Entries taken from a collection:
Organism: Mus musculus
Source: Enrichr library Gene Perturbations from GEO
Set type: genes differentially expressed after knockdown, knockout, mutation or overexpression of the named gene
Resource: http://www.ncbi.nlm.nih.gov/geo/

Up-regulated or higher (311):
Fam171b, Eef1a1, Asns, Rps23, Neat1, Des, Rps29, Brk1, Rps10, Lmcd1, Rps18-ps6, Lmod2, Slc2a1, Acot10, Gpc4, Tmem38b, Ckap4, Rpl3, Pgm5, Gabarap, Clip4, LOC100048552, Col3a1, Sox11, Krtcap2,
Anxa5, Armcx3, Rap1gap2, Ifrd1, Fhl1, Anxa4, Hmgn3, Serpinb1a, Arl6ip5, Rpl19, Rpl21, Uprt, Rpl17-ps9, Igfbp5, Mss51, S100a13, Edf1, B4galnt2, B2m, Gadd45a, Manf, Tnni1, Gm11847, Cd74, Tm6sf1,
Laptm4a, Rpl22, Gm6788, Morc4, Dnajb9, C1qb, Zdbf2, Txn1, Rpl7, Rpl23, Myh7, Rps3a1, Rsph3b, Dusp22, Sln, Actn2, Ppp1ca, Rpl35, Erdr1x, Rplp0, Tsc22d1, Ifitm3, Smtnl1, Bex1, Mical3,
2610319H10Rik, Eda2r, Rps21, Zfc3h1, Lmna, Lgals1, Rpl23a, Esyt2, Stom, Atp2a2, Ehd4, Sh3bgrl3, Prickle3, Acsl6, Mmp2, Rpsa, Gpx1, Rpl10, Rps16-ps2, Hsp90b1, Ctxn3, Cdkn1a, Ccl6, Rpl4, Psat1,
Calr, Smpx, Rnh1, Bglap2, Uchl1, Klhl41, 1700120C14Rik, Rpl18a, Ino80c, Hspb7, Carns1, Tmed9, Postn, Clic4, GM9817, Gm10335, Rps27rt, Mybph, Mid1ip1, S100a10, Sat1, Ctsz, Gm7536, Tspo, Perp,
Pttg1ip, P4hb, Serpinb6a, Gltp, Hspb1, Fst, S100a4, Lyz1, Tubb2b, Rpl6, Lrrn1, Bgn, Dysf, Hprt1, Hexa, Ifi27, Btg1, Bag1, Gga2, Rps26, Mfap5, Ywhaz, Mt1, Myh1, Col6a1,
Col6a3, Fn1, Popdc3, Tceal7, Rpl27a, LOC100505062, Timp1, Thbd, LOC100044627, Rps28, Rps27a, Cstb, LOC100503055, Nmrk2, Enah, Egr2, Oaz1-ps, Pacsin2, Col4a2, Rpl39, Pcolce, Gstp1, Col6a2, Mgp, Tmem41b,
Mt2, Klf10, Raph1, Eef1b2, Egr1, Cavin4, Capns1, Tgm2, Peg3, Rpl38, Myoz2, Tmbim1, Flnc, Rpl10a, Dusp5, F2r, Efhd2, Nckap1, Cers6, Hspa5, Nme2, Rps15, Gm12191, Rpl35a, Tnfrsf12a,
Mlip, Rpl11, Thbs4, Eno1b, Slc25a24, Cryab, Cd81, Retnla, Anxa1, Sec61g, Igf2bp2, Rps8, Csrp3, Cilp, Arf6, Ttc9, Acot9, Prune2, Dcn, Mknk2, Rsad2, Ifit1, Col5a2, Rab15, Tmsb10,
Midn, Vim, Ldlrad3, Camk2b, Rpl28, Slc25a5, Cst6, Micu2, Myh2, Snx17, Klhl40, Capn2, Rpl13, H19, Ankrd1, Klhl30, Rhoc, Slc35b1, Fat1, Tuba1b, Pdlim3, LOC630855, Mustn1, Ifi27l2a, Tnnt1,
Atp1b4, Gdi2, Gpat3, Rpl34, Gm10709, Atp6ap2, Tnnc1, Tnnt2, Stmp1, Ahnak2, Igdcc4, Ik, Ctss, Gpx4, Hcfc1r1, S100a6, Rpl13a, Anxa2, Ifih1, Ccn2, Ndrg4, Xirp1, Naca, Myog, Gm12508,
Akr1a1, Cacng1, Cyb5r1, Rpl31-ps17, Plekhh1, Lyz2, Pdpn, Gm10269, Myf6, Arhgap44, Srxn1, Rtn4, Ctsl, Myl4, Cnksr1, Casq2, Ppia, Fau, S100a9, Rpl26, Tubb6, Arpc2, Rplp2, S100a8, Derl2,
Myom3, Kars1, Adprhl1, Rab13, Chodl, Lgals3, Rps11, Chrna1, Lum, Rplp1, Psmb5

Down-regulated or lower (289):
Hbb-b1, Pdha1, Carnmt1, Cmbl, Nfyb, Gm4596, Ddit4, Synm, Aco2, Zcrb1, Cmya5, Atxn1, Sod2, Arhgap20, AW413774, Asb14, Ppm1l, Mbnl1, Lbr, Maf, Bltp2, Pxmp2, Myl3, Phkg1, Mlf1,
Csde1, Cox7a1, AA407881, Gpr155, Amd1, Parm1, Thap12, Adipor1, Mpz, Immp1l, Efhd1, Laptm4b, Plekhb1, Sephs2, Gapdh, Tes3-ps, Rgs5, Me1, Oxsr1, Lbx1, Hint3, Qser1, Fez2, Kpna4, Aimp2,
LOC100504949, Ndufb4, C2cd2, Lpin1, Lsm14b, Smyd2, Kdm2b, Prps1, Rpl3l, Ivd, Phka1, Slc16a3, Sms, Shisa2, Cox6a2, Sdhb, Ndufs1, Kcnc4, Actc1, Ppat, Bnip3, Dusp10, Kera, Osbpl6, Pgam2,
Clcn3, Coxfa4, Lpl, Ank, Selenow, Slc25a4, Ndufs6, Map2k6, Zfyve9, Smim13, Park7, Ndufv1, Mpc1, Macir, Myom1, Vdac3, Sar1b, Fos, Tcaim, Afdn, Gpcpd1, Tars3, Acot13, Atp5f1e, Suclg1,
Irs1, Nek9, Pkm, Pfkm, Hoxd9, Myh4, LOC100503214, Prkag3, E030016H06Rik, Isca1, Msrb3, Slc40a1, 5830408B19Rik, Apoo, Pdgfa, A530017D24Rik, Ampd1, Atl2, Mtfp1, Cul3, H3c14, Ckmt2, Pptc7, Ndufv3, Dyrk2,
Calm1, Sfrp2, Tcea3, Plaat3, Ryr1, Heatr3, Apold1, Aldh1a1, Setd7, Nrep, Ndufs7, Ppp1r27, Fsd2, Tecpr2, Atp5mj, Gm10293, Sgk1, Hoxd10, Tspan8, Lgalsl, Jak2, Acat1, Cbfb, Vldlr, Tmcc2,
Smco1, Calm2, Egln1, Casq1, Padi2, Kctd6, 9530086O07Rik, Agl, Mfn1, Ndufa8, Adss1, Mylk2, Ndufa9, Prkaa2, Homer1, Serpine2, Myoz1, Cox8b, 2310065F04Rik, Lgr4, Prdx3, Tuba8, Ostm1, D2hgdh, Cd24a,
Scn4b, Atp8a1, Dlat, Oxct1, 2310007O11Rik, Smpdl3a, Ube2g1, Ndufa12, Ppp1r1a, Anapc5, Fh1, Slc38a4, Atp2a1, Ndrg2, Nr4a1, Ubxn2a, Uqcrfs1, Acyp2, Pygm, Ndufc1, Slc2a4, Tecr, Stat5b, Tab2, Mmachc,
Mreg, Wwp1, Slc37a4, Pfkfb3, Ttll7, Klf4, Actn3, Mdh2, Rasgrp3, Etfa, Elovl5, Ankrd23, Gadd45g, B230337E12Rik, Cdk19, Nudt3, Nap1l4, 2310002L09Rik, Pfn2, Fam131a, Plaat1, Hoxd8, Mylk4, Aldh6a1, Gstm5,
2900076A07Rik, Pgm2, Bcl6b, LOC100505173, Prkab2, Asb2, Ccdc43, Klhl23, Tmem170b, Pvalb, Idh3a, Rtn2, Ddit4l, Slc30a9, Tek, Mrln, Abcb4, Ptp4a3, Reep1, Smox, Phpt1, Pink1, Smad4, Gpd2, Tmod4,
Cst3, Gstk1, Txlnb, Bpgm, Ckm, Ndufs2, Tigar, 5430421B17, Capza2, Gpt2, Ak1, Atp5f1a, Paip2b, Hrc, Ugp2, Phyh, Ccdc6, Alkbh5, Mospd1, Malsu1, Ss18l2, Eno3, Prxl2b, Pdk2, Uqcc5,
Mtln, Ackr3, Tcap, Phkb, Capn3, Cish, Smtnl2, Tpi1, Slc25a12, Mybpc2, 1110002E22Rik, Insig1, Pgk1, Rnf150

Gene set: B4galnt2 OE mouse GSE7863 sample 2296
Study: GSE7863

...

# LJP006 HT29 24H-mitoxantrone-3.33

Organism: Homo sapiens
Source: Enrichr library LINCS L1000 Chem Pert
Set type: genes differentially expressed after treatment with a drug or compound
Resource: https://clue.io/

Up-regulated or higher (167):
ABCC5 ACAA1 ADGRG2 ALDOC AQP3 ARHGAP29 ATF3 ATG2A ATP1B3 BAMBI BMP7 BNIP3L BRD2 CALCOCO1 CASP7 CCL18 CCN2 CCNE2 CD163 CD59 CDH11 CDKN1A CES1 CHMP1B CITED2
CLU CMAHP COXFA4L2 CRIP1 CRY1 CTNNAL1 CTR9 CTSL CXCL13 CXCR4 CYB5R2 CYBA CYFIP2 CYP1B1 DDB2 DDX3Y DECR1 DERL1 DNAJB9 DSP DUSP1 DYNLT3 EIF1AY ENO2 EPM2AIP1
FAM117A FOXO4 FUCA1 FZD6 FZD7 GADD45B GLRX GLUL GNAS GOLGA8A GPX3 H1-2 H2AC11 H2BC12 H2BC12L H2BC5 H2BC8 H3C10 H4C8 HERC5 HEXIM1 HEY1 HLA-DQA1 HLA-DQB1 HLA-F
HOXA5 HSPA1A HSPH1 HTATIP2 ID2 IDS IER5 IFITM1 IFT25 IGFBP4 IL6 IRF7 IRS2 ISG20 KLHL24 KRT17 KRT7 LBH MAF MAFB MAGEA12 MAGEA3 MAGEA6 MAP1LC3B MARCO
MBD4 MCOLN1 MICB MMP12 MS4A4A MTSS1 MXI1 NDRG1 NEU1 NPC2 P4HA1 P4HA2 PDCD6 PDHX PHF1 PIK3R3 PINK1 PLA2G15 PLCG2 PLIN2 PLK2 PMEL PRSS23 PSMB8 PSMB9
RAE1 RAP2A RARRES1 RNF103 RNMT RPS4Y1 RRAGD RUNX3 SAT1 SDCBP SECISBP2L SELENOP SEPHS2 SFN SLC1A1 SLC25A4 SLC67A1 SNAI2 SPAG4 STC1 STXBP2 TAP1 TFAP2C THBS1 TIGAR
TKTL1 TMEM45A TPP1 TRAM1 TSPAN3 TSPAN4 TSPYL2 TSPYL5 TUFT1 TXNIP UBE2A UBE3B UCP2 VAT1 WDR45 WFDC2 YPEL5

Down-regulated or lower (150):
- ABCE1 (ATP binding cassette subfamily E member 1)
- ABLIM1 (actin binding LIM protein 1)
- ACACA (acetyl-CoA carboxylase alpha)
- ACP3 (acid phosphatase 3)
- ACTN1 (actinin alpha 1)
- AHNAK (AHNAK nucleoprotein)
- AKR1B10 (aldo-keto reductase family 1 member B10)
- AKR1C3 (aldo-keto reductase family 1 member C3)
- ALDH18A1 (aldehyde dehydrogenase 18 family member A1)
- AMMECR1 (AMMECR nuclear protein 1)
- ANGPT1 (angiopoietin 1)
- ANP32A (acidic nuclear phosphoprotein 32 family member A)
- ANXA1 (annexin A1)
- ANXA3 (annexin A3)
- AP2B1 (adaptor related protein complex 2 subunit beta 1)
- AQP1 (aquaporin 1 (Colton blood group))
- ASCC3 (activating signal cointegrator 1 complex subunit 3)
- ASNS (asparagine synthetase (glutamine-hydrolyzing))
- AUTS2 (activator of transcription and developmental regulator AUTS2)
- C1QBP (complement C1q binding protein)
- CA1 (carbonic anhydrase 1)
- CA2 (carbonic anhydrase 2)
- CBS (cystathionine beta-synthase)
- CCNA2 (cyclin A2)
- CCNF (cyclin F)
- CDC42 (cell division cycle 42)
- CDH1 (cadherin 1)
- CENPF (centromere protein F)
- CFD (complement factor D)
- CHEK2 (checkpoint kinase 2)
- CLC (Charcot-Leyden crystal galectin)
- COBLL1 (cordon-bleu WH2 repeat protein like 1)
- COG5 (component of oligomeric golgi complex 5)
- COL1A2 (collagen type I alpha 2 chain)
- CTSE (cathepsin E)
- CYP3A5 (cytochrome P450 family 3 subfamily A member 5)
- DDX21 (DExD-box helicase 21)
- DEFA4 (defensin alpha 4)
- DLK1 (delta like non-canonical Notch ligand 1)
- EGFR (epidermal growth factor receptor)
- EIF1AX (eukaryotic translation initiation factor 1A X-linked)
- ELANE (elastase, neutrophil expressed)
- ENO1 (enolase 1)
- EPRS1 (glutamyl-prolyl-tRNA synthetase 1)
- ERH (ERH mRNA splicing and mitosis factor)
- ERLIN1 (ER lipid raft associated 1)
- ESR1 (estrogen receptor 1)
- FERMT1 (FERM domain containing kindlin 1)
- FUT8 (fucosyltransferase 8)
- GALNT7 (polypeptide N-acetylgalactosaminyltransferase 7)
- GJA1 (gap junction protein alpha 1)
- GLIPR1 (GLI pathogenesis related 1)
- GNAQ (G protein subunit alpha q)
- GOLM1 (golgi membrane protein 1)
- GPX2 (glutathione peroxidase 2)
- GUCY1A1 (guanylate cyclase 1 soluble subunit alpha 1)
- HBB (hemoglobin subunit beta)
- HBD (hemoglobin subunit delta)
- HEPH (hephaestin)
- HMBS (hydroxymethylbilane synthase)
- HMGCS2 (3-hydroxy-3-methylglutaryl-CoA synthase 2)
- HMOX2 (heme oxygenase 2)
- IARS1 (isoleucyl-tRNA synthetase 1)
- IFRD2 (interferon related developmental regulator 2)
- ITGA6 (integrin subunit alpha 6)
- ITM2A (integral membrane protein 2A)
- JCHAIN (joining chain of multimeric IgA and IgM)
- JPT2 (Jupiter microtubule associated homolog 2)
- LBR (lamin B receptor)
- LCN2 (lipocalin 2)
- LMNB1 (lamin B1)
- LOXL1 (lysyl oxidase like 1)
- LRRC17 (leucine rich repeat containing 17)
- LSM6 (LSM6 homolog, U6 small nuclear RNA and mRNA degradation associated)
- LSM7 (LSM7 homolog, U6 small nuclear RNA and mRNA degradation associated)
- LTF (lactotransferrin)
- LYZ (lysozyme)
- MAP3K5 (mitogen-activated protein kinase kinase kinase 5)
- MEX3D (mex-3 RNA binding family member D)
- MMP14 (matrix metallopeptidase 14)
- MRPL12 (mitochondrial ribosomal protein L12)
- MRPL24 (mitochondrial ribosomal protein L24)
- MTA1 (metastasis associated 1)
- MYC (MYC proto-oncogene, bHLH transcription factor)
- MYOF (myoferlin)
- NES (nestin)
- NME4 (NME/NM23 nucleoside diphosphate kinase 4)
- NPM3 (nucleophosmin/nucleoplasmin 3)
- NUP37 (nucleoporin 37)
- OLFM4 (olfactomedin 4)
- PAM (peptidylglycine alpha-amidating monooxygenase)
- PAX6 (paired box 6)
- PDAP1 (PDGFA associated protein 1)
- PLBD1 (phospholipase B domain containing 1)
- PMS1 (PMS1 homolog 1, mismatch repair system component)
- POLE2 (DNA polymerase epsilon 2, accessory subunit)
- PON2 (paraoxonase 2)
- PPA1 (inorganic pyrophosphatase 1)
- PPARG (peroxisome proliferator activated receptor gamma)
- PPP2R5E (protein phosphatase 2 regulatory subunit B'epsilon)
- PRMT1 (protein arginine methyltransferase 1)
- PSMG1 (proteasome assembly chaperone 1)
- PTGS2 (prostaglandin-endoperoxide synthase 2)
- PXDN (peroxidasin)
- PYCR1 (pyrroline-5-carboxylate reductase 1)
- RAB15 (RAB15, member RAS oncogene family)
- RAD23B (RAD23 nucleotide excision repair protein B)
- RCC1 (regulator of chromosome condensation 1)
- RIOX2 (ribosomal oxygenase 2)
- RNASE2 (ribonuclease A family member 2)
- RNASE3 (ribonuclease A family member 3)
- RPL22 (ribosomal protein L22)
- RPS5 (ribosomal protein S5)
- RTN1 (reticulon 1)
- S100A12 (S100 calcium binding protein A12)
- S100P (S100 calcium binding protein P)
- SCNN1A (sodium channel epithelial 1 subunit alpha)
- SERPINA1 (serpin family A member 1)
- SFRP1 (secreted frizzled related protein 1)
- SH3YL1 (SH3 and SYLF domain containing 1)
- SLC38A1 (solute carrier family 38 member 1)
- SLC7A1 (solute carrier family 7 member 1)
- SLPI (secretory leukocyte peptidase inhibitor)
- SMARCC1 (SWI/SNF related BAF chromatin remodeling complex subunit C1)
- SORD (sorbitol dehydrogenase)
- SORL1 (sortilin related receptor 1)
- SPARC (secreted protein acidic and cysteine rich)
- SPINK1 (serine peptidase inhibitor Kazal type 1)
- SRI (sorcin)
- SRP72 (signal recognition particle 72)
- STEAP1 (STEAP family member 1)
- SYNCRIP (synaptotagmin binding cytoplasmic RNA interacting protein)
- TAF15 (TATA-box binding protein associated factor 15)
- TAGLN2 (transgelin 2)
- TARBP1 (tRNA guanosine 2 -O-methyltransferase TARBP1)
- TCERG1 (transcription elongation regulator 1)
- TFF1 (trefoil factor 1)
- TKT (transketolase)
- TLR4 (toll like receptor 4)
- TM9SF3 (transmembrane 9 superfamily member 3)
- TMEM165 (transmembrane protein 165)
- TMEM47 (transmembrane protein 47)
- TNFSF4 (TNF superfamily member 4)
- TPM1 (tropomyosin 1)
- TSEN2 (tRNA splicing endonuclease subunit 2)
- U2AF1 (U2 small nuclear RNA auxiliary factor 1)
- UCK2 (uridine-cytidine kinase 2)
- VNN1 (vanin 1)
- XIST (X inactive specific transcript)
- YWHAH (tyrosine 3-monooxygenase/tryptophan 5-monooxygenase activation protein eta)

[Instructions for the task]
Whenever the word "mitochondrial" shows up in a line of the entries, list that line.

[Result]
- MRPL12 (mitochondrial ribosomal protein L12)
- MRPL24 (mitochondrial ribosomal protein L24)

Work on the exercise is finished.